DATA FOR ANALYSIS:

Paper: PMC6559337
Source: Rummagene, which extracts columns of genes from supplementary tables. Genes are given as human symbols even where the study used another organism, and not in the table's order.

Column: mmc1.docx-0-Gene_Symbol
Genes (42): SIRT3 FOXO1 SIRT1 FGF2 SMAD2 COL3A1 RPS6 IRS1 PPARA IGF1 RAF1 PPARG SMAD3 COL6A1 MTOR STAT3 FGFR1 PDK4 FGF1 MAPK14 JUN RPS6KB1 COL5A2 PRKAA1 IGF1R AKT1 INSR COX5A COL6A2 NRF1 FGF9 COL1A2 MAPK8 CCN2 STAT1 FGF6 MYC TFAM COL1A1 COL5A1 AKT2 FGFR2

* * *

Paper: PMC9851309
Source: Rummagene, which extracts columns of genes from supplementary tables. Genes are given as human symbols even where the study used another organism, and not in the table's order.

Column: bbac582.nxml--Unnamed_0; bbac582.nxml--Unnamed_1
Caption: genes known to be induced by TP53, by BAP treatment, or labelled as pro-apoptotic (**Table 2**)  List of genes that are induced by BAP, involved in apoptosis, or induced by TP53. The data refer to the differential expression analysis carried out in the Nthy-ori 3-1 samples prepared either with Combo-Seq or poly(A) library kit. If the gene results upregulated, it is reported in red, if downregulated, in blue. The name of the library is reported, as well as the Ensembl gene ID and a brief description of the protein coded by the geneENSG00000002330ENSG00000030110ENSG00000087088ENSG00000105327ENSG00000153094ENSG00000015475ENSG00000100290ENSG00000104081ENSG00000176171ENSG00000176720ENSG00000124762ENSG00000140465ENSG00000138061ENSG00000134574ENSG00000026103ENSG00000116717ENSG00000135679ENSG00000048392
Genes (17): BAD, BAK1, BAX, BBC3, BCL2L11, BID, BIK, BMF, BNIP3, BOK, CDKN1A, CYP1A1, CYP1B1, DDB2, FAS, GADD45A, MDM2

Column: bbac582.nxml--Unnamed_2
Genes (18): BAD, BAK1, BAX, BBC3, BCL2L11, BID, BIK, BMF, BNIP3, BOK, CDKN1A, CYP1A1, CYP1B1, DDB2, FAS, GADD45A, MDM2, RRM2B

WHAT YOU NEED TO DO:
Your reply is to repeat, unchanged, the lines above running from the one with "Paper: PMC6559337" up to and including the one with "Column: mmc1.docx-0-Gene_Symbol".

WRITTEN SOLUTION:
Paper: PMC6559337
Source: Rummagene, which extracts columns of genes from supplementary tables. Genes are given as human symbols even where the study used another organism, and not in the table's order.

Column: mmc1.docx-0-Gene_Symbol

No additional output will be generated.